What to work on
In the data that follows, how many lines contain the word "genome"? Give only that number.

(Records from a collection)
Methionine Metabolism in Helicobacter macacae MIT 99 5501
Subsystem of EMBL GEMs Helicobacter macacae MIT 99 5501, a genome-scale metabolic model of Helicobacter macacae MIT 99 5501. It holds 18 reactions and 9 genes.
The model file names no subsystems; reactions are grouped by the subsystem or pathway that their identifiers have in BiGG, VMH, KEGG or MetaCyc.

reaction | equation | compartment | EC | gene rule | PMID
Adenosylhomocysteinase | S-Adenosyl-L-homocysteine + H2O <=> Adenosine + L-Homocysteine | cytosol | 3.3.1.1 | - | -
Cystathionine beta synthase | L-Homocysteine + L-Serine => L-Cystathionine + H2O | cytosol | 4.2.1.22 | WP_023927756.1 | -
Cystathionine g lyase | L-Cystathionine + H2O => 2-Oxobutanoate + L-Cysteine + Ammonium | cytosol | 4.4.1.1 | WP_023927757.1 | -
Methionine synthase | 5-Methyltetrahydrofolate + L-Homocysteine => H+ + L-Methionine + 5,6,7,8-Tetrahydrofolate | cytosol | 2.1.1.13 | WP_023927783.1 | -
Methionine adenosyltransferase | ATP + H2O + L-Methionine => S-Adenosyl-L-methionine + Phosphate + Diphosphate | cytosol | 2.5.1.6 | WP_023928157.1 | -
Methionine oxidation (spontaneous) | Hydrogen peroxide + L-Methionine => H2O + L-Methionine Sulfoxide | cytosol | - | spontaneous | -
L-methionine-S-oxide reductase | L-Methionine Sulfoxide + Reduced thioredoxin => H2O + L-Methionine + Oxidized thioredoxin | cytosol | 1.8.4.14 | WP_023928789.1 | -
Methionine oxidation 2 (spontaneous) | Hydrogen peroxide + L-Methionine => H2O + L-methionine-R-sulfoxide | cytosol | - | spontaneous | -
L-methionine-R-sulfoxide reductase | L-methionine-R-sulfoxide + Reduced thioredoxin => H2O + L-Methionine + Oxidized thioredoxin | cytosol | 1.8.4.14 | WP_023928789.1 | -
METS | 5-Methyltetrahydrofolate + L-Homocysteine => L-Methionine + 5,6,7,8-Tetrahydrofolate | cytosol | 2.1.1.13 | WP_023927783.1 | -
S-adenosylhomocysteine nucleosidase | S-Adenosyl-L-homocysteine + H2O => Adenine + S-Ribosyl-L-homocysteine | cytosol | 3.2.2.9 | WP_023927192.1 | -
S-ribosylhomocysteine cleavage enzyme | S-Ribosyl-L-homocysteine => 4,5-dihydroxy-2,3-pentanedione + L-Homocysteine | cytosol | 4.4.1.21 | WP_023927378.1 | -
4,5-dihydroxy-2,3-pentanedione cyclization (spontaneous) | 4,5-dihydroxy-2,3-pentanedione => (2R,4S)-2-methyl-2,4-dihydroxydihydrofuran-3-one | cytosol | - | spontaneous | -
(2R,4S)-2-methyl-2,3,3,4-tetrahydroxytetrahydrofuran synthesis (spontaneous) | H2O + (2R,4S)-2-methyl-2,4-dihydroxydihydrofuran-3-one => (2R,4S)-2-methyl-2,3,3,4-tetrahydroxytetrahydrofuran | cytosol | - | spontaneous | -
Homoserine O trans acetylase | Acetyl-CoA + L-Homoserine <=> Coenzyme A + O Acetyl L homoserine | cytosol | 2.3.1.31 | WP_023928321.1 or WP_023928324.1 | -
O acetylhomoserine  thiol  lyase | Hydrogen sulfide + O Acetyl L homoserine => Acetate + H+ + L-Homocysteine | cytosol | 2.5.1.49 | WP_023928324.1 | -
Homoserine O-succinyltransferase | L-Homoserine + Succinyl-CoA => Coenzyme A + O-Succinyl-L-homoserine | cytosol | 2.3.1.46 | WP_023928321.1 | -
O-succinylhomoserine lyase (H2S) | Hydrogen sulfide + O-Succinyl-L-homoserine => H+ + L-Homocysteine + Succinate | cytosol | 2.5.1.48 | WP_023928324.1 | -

--

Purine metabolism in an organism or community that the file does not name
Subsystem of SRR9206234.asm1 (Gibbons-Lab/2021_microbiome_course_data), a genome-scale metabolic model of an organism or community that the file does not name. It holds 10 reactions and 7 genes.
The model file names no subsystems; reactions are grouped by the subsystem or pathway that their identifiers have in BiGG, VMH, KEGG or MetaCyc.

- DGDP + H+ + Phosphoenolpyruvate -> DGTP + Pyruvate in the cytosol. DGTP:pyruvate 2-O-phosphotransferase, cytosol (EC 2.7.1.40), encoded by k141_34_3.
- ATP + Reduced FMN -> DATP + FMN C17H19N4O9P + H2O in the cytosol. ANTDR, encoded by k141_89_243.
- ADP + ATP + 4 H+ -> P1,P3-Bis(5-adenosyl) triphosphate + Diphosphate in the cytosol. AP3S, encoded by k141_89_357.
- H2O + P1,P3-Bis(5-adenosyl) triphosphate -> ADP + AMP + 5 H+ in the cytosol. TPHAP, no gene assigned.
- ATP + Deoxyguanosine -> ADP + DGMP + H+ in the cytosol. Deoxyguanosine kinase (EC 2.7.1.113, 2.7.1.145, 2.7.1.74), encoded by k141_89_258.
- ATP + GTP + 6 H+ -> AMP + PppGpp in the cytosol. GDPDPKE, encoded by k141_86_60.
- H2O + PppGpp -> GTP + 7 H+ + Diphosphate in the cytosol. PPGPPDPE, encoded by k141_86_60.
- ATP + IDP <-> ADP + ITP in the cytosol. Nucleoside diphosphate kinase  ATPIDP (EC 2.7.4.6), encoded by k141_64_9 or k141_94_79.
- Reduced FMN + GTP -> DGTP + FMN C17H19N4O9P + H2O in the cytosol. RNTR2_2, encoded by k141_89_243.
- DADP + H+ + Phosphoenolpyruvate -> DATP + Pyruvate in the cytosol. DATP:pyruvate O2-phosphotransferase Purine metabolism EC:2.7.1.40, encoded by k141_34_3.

Exercise response
2